**Try it:** Using the records below, output the stretch that opens with the line containing "[Modules complete in this genome]" and closes with the line containing "isoform [K00922; EC 2.7.1.153]", exactly and including both lines, with nothing more.

_ _ _ _

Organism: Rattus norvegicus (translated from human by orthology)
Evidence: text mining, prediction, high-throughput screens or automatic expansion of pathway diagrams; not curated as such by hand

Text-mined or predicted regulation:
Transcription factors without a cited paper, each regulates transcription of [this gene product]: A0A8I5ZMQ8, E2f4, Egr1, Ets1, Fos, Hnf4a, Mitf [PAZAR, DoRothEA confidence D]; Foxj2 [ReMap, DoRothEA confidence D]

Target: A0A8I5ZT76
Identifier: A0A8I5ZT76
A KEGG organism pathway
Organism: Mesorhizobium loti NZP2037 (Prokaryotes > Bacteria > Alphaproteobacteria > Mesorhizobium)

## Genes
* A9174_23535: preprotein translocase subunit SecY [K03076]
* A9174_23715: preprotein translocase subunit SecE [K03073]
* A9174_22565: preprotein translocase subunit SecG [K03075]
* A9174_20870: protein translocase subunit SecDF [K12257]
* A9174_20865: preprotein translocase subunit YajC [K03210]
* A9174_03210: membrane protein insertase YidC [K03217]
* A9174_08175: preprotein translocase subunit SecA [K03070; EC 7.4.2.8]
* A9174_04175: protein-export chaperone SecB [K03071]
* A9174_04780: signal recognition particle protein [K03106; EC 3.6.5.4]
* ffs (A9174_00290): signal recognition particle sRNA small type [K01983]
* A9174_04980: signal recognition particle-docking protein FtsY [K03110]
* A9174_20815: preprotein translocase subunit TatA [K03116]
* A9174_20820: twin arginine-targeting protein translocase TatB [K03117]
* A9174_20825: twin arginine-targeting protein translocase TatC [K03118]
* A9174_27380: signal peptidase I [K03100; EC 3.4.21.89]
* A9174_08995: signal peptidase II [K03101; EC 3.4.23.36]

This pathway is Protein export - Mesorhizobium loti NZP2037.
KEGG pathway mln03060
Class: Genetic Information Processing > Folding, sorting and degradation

_ _ _ _

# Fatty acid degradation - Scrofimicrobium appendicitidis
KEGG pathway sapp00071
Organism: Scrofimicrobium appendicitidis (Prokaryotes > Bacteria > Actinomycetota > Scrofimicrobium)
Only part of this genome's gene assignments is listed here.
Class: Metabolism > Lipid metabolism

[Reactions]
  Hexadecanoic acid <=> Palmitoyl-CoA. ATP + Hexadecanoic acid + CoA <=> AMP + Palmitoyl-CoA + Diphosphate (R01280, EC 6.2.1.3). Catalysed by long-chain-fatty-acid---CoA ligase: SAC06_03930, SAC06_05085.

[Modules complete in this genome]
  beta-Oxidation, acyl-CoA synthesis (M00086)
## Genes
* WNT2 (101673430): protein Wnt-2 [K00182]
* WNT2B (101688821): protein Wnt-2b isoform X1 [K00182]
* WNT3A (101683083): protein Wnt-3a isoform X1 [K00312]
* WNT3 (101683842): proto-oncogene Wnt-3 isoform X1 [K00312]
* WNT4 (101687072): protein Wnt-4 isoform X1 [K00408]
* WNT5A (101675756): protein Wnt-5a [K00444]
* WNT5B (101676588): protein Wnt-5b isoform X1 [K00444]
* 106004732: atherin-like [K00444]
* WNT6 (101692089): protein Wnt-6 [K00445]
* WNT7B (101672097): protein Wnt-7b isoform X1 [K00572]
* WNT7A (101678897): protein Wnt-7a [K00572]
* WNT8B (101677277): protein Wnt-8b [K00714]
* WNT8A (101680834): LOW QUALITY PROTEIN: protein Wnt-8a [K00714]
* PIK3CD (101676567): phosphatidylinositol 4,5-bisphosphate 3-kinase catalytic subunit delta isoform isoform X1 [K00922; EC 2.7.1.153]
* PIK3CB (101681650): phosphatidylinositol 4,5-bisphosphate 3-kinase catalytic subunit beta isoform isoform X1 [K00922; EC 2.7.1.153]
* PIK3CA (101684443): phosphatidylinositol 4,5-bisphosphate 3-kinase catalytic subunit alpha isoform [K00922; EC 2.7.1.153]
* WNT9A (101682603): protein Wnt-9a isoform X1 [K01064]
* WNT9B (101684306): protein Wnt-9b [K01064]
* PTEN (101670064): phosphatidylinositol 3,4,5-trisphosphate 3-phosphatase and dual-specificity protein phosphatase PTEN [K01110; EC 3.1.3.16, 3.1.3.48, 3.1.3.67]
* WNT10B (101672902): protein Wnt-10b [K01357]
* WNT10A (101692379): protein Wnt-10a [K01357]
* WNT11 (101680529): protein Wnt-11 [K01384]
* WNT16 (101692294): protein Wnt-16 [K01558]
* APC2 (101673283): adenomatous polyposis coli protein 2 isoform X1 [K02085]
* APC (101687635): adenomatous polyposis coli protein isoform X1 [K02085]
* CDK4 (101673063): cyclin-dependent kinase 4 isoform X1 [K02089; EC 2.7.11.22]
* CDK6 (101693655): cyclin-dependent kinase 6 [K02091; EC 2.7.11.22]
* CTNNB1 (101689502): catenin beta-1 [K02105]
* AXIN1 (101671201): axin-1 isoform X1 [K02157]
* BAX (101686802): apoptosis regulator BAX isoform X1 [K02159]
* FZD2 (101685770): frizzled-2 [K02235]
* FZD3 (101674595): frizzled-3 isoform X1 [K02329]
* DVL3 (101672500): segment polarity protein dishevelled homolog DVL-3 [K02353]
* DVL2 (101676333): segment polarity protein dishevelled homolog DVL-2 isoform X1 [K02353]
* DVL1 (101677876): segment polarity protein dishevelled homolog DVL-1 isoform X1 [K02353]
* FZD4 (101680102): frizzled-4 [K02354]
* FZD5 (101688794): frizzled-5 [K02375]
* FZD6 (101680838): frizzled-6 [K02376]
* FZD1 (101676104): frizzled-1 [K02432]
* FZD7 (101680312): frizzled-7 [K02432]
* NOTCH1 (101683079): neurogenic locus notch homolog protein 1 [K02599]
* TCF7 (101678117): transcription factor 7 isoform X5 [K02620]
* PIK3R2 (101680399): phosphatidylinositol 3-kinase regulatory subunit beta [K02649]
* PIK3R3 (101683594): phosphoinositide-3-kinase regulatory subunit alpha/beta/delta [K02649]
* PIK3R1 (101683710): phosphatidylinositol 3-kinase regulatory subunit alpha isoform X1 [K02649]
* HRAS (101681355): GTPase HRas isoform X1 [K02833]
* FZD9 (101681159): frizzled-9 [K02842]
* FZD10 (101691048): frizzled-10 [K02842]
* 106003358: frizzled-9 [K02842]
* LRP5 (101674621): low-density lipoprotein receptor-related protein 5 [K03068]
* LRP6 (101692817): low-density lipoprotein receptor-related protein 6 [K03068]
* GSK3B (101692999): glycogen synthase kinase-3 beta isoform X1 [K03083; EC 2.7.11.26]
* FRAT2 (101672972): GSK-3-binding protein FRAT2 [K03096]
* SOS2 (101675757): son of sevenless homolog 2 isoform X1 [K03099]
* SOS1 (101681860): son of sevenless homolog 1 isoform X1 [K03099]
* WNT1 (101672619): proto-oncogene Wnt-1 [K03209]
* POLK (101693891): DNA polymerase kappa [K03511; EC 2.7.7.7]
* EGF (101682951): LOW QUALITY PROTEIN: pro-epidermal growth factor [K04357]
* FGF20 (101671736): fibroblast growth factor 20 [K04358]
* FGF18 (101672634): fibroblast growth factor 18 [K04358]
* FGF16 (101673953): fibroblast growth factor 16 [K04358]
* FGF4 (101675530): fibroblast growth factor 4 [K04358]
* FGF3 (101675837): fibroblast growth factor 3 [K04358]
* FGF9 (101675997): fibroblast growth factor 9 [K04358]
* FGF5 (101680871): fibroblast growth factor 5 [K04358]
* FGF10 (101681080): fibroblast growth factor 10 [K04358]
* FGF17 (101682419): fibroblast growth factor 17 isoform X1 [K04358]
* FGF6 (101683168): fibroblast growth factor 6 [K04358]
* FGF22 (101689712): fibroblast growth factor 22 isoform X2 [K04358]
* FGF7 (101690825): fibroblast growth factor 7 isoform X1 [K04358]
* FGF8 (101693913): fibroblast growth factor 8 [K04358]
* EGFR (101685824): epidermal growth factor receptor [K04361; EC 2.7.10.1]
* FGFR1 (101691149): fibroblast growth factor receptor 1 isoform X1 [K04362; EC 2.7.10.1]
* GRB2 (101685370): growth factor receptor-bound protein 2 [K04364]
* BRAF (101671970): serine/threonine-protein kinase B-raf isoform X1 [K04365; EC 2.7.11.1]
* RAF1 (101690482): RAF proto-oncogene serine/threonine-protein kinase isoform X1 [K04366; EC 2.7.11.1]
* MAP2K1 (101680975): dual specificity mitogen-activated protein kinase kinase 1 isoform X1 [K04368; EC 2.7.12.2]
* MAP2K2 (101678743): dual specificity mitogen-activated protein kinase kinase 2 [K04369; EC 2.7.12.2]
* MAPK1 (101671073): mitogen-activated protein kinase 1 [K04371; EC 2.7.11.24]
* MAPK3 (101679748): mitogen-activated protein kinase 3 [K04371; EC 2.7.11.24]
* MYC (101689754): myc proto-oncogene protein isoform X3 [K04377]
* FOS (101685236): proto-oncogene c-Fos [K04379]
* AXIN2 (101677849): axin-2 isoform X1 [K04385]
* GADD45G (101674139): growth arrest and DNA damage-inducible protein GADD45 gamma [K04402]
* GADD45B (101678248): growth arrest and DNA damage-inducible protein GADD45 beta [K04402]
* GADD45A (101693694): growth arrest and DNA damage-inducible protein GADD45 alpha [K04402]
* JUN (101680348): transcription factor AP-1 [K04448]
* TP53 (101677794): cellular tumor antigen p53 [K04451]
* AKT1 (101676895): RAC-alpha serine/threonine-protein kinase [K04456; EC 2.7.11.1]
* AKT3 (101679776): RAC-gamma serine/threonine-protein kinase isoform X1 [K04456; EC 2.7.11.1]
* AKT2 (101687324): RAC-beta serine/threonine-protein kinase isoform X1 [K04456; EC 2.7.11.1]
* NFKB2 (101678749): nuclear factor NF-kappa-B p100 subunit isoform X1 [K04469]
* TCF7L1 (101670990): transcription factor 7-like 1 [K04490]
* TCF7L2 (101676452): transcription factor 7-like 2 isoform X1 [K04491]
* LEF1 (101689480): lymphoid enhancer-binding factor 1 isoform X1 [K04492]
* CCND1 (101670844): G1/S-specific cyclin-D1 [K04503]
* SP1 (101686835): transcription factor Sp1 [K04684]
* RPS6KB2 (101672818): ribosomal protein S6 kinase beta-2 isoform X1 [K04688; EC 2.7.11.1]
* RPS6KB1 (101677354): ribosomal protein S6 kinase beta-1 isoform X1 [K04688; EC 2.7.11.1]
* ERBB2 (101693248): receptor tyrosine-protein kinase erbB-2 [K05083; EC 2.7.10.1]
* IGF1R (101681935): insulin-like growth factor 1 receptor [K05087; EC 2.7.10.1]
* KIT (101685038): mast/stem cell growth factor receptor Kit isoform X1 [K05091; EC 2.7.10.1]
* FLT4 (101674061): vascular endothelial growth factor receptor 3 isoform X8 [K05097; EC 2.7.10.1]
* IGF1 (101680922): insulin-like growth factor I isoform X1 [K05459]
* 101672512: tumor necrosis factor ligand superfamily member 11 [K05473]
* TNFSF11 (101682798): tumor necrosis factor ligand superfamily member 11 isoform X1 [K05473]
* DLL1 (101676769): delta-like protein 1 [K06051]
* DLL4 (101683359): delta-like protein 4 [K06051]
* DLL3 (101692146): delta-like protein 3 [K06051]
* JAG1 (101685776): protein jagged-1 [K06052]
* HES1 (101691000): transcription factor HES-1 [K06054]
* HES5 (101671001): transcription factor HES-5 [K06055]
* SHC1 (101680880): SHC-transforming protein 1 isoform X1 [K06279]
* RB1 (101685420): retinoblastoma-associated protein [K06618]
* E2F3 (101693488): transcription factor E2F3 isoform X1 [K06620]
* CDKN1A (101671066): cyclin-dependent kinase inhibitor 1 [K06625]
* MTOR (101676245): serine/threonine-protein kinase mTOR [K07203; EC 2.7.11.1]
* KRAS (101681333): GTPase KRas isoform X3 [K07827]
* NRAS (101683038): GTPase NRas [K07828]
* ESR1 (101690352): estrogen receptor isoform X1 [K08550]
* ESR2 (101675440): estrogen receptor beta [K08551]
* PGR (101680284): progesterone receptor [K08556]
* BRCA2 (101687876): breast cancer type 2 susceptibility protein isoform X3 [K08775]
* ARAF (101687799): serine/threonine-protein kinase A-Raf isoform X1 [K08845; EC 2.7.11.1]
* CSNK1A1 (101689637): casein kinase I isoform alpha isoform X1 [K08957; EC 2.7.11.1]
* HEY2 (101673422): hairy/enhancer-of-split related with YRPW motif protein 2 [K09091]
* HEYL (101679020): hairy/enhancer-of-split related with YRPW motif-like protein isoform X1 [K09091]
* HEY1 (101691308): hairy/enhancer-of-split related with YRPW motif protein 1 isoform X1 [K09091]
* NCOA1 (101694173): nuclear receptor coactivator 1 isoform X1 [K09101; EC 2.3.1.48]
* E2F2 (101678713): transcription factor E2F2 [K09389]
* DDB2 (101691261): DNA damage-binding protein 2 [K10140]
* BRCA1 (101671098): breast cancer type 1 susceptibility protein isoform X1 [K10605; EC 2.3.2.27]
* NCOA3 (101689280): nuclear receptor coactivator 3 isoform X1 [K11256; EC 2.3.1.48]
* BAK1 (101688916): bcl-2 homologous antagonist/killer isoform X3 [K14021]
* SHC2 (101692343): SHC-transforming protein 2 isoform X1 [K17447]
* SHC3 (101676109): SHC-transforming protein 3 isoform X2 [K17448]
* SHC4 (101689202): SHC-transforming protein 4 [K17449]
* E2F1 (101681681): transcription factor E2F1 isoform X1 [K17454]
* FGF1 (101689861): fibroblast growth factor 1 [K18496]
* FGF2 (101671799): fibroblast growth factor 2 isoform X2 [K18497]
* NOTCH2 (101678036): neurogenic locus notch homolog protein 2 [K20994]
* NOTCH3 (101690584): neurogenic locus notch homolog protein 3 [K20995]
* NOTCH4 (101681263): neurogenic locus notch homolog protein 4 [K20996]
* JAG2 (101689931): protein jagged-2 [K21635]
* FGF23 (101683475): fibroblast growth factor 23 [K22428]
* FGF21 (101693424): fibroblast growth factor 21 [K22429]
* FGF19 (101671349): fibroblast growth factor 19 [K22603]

_ _ _ _

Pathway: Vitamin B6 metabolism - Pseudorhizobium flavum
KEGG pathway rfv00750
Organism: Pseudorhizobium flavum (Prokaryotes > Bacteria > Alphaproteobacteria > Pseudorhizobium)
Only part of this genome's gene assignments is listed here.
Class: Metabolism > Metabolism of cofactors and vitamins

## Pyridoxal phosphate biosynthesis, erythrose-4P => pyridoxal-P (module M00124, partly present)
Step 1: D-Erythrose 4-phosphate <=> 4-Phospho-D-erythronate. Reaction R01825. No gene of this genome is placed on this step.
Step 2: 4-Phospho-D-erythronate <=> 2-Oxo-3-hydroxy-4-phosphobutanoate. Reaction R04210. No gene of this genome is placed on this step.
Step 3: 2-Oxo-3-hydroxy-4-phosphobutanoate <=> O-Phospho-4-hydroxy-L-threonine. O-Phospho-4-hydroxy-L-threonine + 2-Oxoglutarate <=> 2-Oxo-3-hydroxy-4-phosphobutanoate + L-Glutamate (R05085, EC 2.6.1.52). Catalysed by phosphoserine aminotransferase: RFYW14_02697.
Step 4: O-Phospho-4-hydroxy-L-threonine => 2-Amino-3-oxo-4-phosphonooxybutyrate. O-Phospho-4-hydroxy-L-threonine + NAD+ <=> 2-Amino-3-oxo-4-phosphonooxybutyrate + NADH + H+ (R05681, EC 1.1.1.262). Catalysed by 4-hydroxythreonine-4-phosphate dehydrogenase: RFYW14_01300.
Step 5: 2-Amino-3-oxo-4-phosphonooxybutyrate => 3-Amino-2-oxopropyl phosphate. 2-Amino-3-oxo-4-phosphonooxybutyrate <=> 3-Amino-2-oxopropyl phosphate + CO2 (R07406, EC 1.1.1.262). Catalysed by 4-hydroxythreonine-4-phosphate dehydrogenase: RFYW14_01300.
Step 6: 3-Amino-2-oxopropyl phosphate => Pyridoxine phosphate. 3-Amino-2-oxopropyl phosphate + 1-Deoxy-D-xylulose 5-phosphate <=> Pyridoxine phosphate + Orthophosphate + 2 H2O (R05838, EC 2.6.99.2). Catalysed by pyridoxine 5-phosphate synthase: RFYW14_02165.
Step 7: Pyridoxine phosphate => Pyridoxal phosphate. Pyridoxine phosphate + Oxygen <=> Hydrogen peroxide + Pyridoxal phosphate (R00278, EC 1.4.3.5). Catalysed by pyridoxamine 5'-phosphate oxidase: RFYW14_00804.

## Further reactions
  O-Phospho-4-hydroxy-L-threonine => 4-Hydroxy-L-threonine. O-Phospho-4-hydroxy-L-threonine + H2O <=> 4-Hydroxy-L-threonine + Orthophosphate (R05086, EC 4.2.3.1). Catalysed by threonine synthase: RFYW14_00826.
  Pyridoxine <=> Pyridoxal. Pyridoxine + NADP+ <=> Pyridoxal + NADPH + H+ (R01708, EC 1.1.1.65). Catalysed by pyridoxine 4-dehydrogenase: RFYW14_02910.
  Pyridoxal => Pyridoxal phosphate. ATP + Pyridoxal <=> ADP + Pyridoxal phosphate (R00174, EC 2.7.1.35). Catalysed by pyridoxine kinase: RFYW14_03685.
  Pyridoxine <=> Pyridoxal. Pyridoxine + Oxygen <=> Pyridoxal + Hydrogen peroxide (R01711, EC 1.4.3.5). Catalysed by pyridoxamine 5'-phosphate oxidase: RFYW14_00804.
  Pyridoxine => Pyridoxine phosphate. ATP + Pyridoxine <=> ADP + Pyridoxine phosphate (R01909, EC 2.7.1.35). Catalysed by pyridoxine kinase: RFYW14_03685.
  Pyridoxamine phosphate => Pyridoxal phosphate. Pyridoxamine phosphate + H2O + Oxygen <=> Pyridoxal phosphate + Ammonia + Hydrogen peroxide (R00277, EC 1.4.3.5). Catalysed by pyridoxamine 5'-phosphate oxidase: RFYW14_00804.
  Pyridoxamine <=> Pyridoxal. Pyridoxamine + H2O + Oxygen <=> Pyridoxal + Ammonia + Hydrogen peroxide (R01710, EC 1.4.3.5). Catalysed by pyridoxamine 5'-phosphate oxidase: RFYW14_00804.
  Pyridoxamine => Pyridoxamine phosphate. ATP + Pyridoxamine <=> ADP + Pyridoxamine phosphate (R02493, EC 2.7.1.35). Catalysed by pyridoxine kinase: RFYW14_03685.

_ _ _ _

**Reply to the task:**
[Modules complete in this genome]
  beta-Oxidation, acyl-CoA synthesis (M00086)
## Genes
* WNT2 (101673430): protein Wnt-2 [K00182]
* WNT2B (101688821): protein Wnt-2b isoform X1 [K00182]
* WNT3A (101683083): protein Wnt-3a isoform X1 [K00312]
* WNT3 (101683842): proto-oncogene Wnt-3 isoform X1 [K00312]
* WNT4 (101687072): protein Wnt-4 isoform X1 [K00408]
* WNT5A (101675756): protein Wnt-5a [K00444]
* WNT5B (101676588): protein Wnt-5b isoform X1 [K00444]
* 106004732: atherin-like [K00444]
* WNT6 (101692089): protein Wnt-6 [K00445]
* WNT7B (101672097): protein Wnt-7b isoform X1 [K00572]
* WNT7A (101678897): protein Wnt-7a [K00572]
* WNT8B (101677277): protein Wnt-8b [K00714]
* WNT8A (101680834): LOW QUALITY PROTEIN: protein Wnt-8a [K00714]
* PIK3CD (101676567): phosphatidylinositol 4,5-bisphosphate 3-kinase catalytic subunit delta isoform isoform X1 [K00922; EC 2.7.1.153]
* PIK3CB (101681650): phosphatidylinositol 4,5-bisphosphate 3-kinase catalytic subunit beta isoform isoform X1 [K00922; EC 2.7.1.153]
* PIK3CA (101684443): phosphatidylinositol 4,5-bisphosphate 3-kinase catalytic subunit alpha isoform [K00922; EC 2.7.1.153]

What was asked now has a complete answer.